Westport Doctor Gets A Year In Federal Prison For Defrauding Johns Hopkins

WESTPORT, Conn. — A 53-year-old doctor from Westport will spend a year and a day behind bars — and pay restitution of nearly $600,000 — for defrauding his former employer, the Johns Hopkins University School of Medicine, for travel expense reimbursements, prosecutors said. 

Dr. Jean-Francois Geschwind

Dr. Jean-Francois Geschwind

Photo Credit: Contributed

U.S. District Judge J. Frederick Motz in Baltimore sentenced Dr. Jean-Francois Geschwind on Wednesday. In addition to the prison time, he will serve three years of supervised release. 

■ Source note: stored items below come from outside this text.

Gene set: piracetam-5462
Species: Homo sapiens
Database: Harmonizome dataset CMAP Signatures of Differentially Expressed Genes for Small Molecules
Set type: small molecule perturbation
Association: gene-small molecule associations by differential expression of gene following small molecule perturbation
Measurement: gene expression by microarray

Increased expression (100):
- AKT3 (AKT serine/threonine kinase 3)
- SLC34A2 (solute carrier family 34 member 2)
- BAIAP2 (BAR/IMD domain containing adaptor protein 2)
- CSF1R (colony stimulating factor 1 receptor)
- FH (fumarate hydratase)
- RANGAP1 (Ran GTPase activating protein 1)
- ING2 (inhibitor of growth family member 2)
- ARG1 (arginase 1)
- GPR21 (G protein-coupled receptor 21)
- CCNT2 (cyclin T2)
- PLA2G6 (phospholipase A2 group VI)
- ICOSLG (inducible T cell costimulator ligand)
- CYP2D6 (cytochrome P450 family 2 subfamily D member 6 (gene/pseudogene))
- LAMC2 (laminin subunit gamma 2)
- RBFOX1 (RNA binding fox-1 homolog 1)
- DOK2 (docking protein 2)
- MZF1 (myeloid zinc finger 1)
- TMEM158 (transmembrane protein 158)
- LLPH (LLP homolog, long-term synaptic facilitation factor)
- ENPP2 (ectonucleotide pyrophosphatase/phosphodiesterase 2)
- PIP5K1B (phosphatidylinositol-4-phosphate 5-kinase type 1 beta)
- OR1G1 (olfactory receptor family 1 subfamily G member 1)
- SNX13 (sorting nexin 13)
- TSC22D3 (TSC22 domain family member 3)
- S100A4 (S100 calcium binding protein A4)
- BAZ1B (bromodomain adjacent to zinc finger domain 1B)
- DNASE1L3 (deoxyribonuclease 1L3)
- ZNF75D (zinc finger protein 75D)
- SIGLEC6 (sialic acid binding Ig like lectin 6)
- CHN2 (chimerin 2)
- FBXW10B (F-box and WD repeat domain containing 10B)
- PLCG1 (phospholipase C gamma 1)
- FLJ42627 (uncharacterized LOC645644)
- JAKMIP2 (janus kinase and microtubule interacting protein 2)
- CACNB2 (calcium voltage-gated channel auxiliary subunit beta 2)
- IFIT1 (interferon induced protein with tetratricopeptide repeats 1)
- BTN3A1 (butyrophilin subfamily 3 member A1)
- KCNH6 (potassium voltage-gated channel subfamily H member 6)
- LRP4 (LDL receptor related protein 4)
- RORC (RAR related orphan receptor C)
- ZNF532 (zinc finger protein 532)
- DOP1B (DOP1 leucine zipper like protein B)
- SLC6A8 (solute carrier family 6 member 8)
- ACAN (aggrecan)
- HOXA4 (homeobox A4)
- RRN3P1 (RRN3 pseudogene 1)
- ALOX12 (arachidonate 12-lipoxygenase, 12S type)
- SLC12A4 (solute carrier family 12 member 4)
- ELSPBP1 (epididymal sperm binding protein 1)
- RREB1 (ras responsive element binding protein 1)
- ANP32A-IT1 (ANP32A intronic transcript 1)
- PMCHL1 (pro-melanin concentrating hormone like 1 (pseudogene))
- CDC25C (cell division cycle 25C)
- ATG16L1 (autophagy related 16 like 1)
- DNAJB12 (DnaJ heat shock protein family (Hsp40) member B12)
- PRKAR2A (protein kinase cAMP-dependent type II regulatory subunit alpha)
- SYMPK (symplekin scaffold protein)
- ENPP4 (ectonucleotide pyrophosphatase/phosphodiesterase 4)
- LAIR1 (leukocyte associated immunoglobulin like receptor 1)
- SMPD2 (sphingomyelin phosphodiesterase 2)
- SNCA (synuclein alpha)
- RHBDF2 (rhomboid 5 homolog 2)
- SLC16A3 (solute carrier family 16 member 3)
- FEZ1 (fasciculation and elongation protein zeta 1)
- LOC257152
- TFF2 (trefoil factor 2)
- RCAN3 (regulator of calcineurin 3)
- HOXA9 (homeobox A9)
- ANGPTL4 (angiopoietin like 4)
- GPR87 (G protein-coupled receptor 87)
- TM4SF5 (transmembrane 4 L six family member 5)
- RNF125 (ring finger protein 125)
- AK2 (adenylate kinase 2)
- CTBP2 (C-terminal binding protein 2)
- GABBR2 (gamma-aminobutyric acid type B receptor subunit 2)
- FXYD5 (FXYD domain containing ion transport regulator 5)
- RNF19B (ring finger protein 19B)
- ERP44 (endoplasmic reticulum protein 44)
- TUBGCP3 (tubulin gamma complex component 3)
- C2CD2L (C2CD2 like)
- SCUBE3 (signal peptide, CUB domain and EGF like domain containing 3)
- CACNG1 (calcium voltage-gated channel auxiliary subunit gamma 1)
- KLF6 (KLF transcription factor 6)
- ITPK1 (inositol-tetrakisphosphate 1-kinase)
- TSC22D4 (TSC22 domain family member 4)
- C3orf18 (chromosome 3 open reading frame 18)
- SDHB (succinate dehydrogenase complex iron sulfur subunit B)
- RBM3 (RNA binding motif protein 3)
- RAD51 (RAD51 recombinase)
- KIAA0930 (KIAA0930)
- GPATCH3 (G-patch domain containing 3)
- NPHP1 (nephrocystin 1)
- WFDC2 (WAP four-disulfide core domain 2)
- VEGFA (vascular endothelial growth factor A)
- ZNF227 (zinc finger protein 227)
- PHEX (phosphate regulating endopeptidase X-linked)
- CA5B (carbonic anhydrase 5B)
- CYP4B1 (cytochrome P450 family 4 subfamily B member 1)
- GAL (galanin and GMAP prepropeptide)
- GLIPR1 (GLI pathogenesis related 1)

Decreased expression (98):
- AFF4 (ALF transcription elongation factor 4)
- ALKBH4 (alkB homolog 4, lysine demethylase)
- AMDHD2 (amidohydrolase domain containing 2)
- ARHGEF16 (Rho guanine nucleotide exchange factor 16)
- ARNT2 (aryl hydrocarbon receptor nuclear translocator 2)
- ARSB (arylsulfatase B)
- ASPHD1 (aspartate beta-hydroxylase domain containing 1)
- CASP3 (caspase 3)
- CBX7 (chromobox 7)
- CHPF (chondroitin polymerizing factor)
- CHST11 (carbohydrate sulfotransferase 11)
- CIDEC (cell death inducing DFFA like effector c)
- CISH (cytokine inducible SH2 containing protein)
- CLCN2 (chloride voltage-gated channel 2)
- CNNM1 (cyclin and CBS domain divalent metal cation transport mediator 1)
- CPTP (ceramide-1-phosphate transfer protein)
- CWF19L1 (CWF19 like cell cycle control factor 1)
- DFFB (DNA fragmentation factor subunit beta)
- DNAJB2 (DnaJ heat shock protein family (Hsp40) member B2)
- DYNC2H1 (dynein cytoplasmic 2 heavy chain 1)
- EDEM2 (ER degradation enhancing alpha-mannosidase like protein 2)
- ELP3 (elongator acetyltransferase complex subunit 3)
- FAM169A (family with sequence similarity 169 member A)
- FAM86C1P (family with sequence similarity 86 member C1, pseudogene)
- FGD6 (FYVE, RhoGEF and PH domain containing 6)
- FKBPL (FKBP prolyl isomerase like)
- FOXRED2 (FAD dependent oxidoreductase domain containing 2)
- FSD1 (fibronectin type III and SPRY domain containing 1)
- GBF1 (golgi brefeldin A resistant guanine nucleotide exchange factor 1)
- GNG4 (G protein subunit gamma 4)
- GPX2 (glutathione peroxidase 2)
- H2AC8 (H2A clustered histone 8)
- HS1BP3 (HCLS1 binding protein 3)
- IL15RA (interleukin 15 receptor subunit alpha)
- IL2 (interleukin 2)
- KAT2A (lysine acetyltransferase 2A)
- KLHL36 (kelch like family member 36)
- KMT5A (lysine methyltransferase 5A)
- LAMA3 (laminin subunit alpha 3)
- LHFPL2 (LHFPL tetraspan subfamily member 2)
- LSM14B (LSM family member 14B)
- LYPLA2P1 (LYPLA2 pseudogene 1)
- LZTFL1 (leucine zipper transcription factor like 1)
- MAFB (MAF bZIP transcription factor B)
- MPI (mannose phosphate isomerase)
- MUC3A (mucin 3A, cell surface associated)
- NOCT (nocturnin)
- NPL (N-acetylneuraminate pyruvate lyase)
- NT5C (5', 3'-nucleotidase, cytosolic)
- OGFRL1 (opioid growth factor receptor like 1)
- ONECUT2 (one cut homeobox 2)
- PAFAH1B2 (platelet activating factor acetylhydrolase 1b catalytic subunit 2)
- PITX2 (paired like homeodomain 2)
- PLEKHO2 (pleckstrin homology domain containing O2)
- PPT2 (palmitoyl-protein thioesterase 2)
- PROCR (protein C receptor)
- PRRG2 (proline rich and Gla domain 2)
- PRRG4 (proline rich and Gla domain 4)
- PSMB10 (proteasome 20S subunit beta 10)
- PSTPIP2 (proline-serine-threonine phosphatase interacting protein 2)
- RNF31 (ring finger protein 31)
- RPL23AP32 (ribosomal protein L23a pseudogene 32)
- RRAS (RAS related)
- SCN1B (sodium voltage-gated channel beta subunit 1)
- SDF2 (stromal cell derived factor 2)
- SEMA4D (semaphorin 4D)
- SETMAR (SET and mariner transposase domain methyltransferase)
- SGTA (small glutamine rich tetratricopeptide repeat co-chaperone alpha)
- SLC25A23 (solute carrier family 25 member 23)
- SLC37A1 (solute carrier family 37 member 1)
- SMPDL3B (sphingomyelin phosphodiesterase acid like 3B)
- SMYD5 (SMYD family member 5)
- SNIP1 (Smad nuclear interacting protein 1)
- SPIDR (scaffold protein involved in DNA repair)
- SPINK4 (serine peptidase inhibitor Kazal type 4)
- SPINK5 (serine peptidase inhibitor Kazal type 5)
- SPSB1 (splA/ryanodine receptor domain and SOCS box containing 1)
- STK16 (serine/threonine kinase 16)
- STX1A (syntaxin 1A)
- TESC (tescalcin)
- TEX264 (testis expressed 264, ER-phagy receptor)
- TGFB1I1 (transforming growth factor beta 1 induced transcript 1)
- TMC7 (transmembrane channel like 7)
- TMEM115 (transmembrane protein 115)
- TOLLIP (toll interacting protein)
- TPST1 (tyrosylprotein sulfotransferase 1)
- TRAIP (TRAF interacting protein)
- TRPV1 (transient receptor potential cation channel subfamily V member 1)
- TTC33 (tetratricopeptide repeat domain 33)
- TUBA3C (tubulin alpha 3c)
- USB1 (U6 snRNA biogenesis phosphodiesterase 1)
- USP27X (ubiquitin specific peptidase 27 X-linked)
- VCPIP1 (valosin containing protein interacting protein 1)
- VGF (VGF nerve growth factor inducible)
- WDR18 (WD repeat domain 18)
- ZNF574 (zinc finger protein 574)
- ZNF639 (zinc finger protein 639)
- ZSCAN9 (zinc finger and SCAN domain containing 9)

Geschwind pleaded guilty in July to four counts of mail fraud in a multi-year scheme to unlawfully obtain travel expense reimbursements from Johns Hopkins, where he was a physician in the Division of Vascular and Interventional Radiology between 1998 and 2015. 

Motz also ordered restitution of $583,484.31, which Geschwind paid in full. 

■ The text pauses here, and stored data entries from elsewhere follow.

CUL3
Homo sapiens, Harmonizome dataset LINCS L1000 CMAP CRISPR Knockout Consensus Signatures

cullin 3. This gene encodes a member of the cullin protein family. The encoded protein plays a critical role in the polyubiquitination and subsequent degradation of specific protein substrates as the core component and scaffold protein of an E3 ubiquitin ligase complex. Complexes including the encoded protein may also play a role in late endosome maturation. Mutations in this gene are a cause of type 2E pseudohypoaldosteronism. Alternatively spliced transcript variants encoding multiple isoforms have been observed for this gene. [provided by RefSeq, Mar 2012] (NCBI Entrez Gene Database, 8452)

Link: https://ncbi.nlm.nih.gov/gene/8452
Set type: gene perturbation
Association: gene-gene associations by differential expression of gene A following perturbation of gene B
Measurement: gene expression by L1000 assay

Increased expression (249):
CXCL13, TM4SF1, SFN, IL32, KYNU, AKR1B10, CXCL8, S100A9, IKBKE, FOSL1, AKAP12, LTF, TNFSF10, TXNRD1, CXCL3, TIMM22, HOPX, ALDH1A3, HMOX1, NEDD9, CXCL2, LCK, CD52, KRT6A, PHLDA2,
TRIM16, GPRC5A, KLF9, COTL1, CSTA, CD36, VCAM1, TRAF1, S100A8, SERPINB2, S100P, NAV3, SPRR1B, SLC7A11, S100A2, PI3, RELB, ITK, TNFAIP3, GCH1, ABLIM1, FXYD3, LYPD3, BCL2A1, FABP4,
BIRC3, CSRP3, IL1RN, RAD23B, CD69, CLU, GCLC, ACOT9, POLE2, TPM4, GCLM, CXCL10, ALDH3A1, ADRB2, DNAJA3, GPX2, SERPINB5, F2RL1, RIT1, SMAD3, KRT14, SOD2, LAMC2, BEX3, ARHGEF3,
PNMA1, MICAL2, DUSP14, PEA15, TNFRSF9, KLF4, LYRM4, RHOF, AK4, RPS4Y1, IL7R, ATF3, SLC38A6, CCL20, GPR65, PSMB8, CD59, ALOX5AP, C1S, PTGS2, CHRNA1, ME1, PRAME, MREG, ODC1,
CST7, GLIPR1, GIMAP6, LCP1, CTTN, DCTPP1, TRIM14, CENPU, NOX4, CHI3L2, UCK2, CD2, ABCC1, SLC7A7, SPRR2B, COCH, KLHL21, WWTR1, YRDC, CALML5, ADM, TNIP1, MLLT11, MMP9, RRP15,
CSF2RB, DUSP5, MET, GBP1, ECI2, SAT1, APOBEC3A, KRT17, WT1, NQO2, EMP3, PSMA3, HOXB7, FADD, KRT6B, CD96, LHFPL2, AGT, INHBA, TARP, TNFAIP2, GPER1, HDDC2, HMGCS1, MRPS30,
SCRG1, TNNT1, PIP5K1A, HBD, ALDH1A2, DLEU1, FYB1, NFKBIA, TPD52, GPR137B, GIMAP4, S100A7, GSTO1, ISG20, SLN, TMEM14A, OSTM1, CD55, BAG2, CRTAM, TAP2, NPR3, TDP2, HMGA1, HIRA,
ADAM19, CXCR4, GSTA4, LIF, NXT2, PTHLH, CXCL5, LGALSL, CHIC2, SPRR1A, GZMA, ARL4A, DRAP1, SLC44A4, LGALS2, CARMIL1, BIK, PDLIM2, MIR22HG, NAMPT, KRT81, CTSW, PNO1, PIR, CDKN3,
COG5, NXT1, MYC, GATA6, KRT10, JUNB, FOXO1, NAB1, SPHK1, POSTN, PFKP, SERPINB9, ACP5, CD84, PLEKHF2, NQO1, SKIC8, SERTAD2, TMEM158, RASGRP1, HPGDS, GPR18, ADO, REXO2, HEY1,
DKK1, SLC3A2, ALDH1A1, IER2, NRN1, EIF1AY, TAF9, ADA, HSD11B1, CXCL1, ABHD4, CCNB1, CD48, C1orf115, FABP5, CDR2, PSMB9, ASB13, IL18, EPHA2, GADD45A, HDAC9, EHD1, ACTN1

Decreased expression (250):
BEX1, SPINK1, RGS5, PBX3, IGFBP5, XPO7, SSBP2, TMT1A, OLFM4, PPP1R3C, DTX4, PROM1, MBOAT7, PAN2, BAMBI, SPARC, ITM2C, ADCY1, VTCN1, SELENOP, PDCD4, INSR, C14orf132, WASHC4, ASRGL1,
DHCR24, EPRS1, CDKN1B, TRIM2, SLC35E2B, STC1, IDH2, BHLHE41, DAPK1, ZNF423, WDTC1, BLNK, FADS1, RPS6KA2, MAOA, TM7SF2, ADGRL2, SCPEP1, TPPP3, MEIS1, LDOC1, PRDX2, COL15A1, FTO, SYNE3,
DDAH1, NCAM1, STEAP3, FCGBP, PLLP, GPSM2, KIF1A, H2AC6, ACADVL, NBEA, HMGB3, GOLGA8H, H1-2, SLC24A3, P4HB, CDK5RAP3, DEPTOR, LYN, TFF1, ARG2, FARP1, LSM5, PRODH, L1CAM, AFF1,
PCDH9, CPNE1, PTPRN2, CXCL12, SNRNP200, HSD17B4, PIK3R3, USP22, EPHX1, GLG1, ALDH7A1, TRPM4, GOLM1, XIC, RSRP1, ABAT, SGCG, NPTX2, PAIP2B, CDH1, WNT5B, FAM111A, TXLNA, BSCL2, OPHN1,
LY6E, DDIT4, TFPI2, ADD3, FNBP1L, PEG3, OLFM1, RTN3, EXT1, MKNK2, AOPEP, ADGRG6, ACAD8, MST1, SPRY1, NARF, ISL1, REG1A, NFATC3, TUBB2B, SLC27A3, ENPP2, F3, NASP, HYOU1,
SARAF, PABPC3, DLG3, LMO3, TUBA1A, APOLD1, THYN1, MAGED1, DNAJC6, LDB2, CTBP2, PDE10A, CALCA, POU2AF1, HOXC6, LAMB1, PTPRK, PNMA2, HDLBP, ACAT2, MGP, CPE, PXDN, PEG10, SNAP25,
MXRA8, NLGN4X, CCNL2, PLEKHA5, IPO13, CCNF, ERBB2, PNMA8A, CBX5, FOXN3, ARHGEF4, RRBP1, PELI1, HNRNPA3, CRABP2, ISYNA1, WFS1, TTC39A, FLRT3, BRD8, MEN1, RET, GAS6, CD200, ADGRF5,
CIT, PAPSS1, MSLN, VAMP1, CHGB, IK, TMX4, FABP6, HSPB1, TSPAN13, TECR, CIRBP, NKX2-1, DEFB1, ASS1, PABPC4, VPS51, CHD4, SLC43A3, EHHADH, IMPDH2, TTC3, UFL1, TNS1, CHST1,
HSP90B1, HMGB1, PLCB1, PCCA, SLIT2, SYNE2, NID2, TMEM243, SFRP1, PLAAT1, SERINC5, PPP1R9A, ZMIZ1, PPP1R13B, CYB5R2, LONP2, FAXDC2, ZNF638, RAB2A, TTR, INHBE, GOLGA8A, WLS, MTUS1, HERC1,
ESRP2, LGR4, DPYSL2, JAK1, CRYBG1, TXNIP, RAB5B, PSCA, PDIA4, ARMCX2, FGL1, AURKAIP1, SNX7, ETNPPL, LPCAT1, BRINP1, CAMLG, PPIB, C2CD5, NANOG, TMEM47, APLP2, PTPN13, KCNJ16, SUOX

According to his plea agreement, between 2007 and July 2015, Geschwind "made material misrepresentations and omissions in travel expense statements that he submitted or caused to be submitted to the JHU-SOM, for the purpose of obtaining travel expense reimbursements to which he was not entitled," prosecutors said. 

During this time period, Geschwind submitted multiple travel expense statements for purported business expenses, which he knew were personal, such as family vacations and meals. 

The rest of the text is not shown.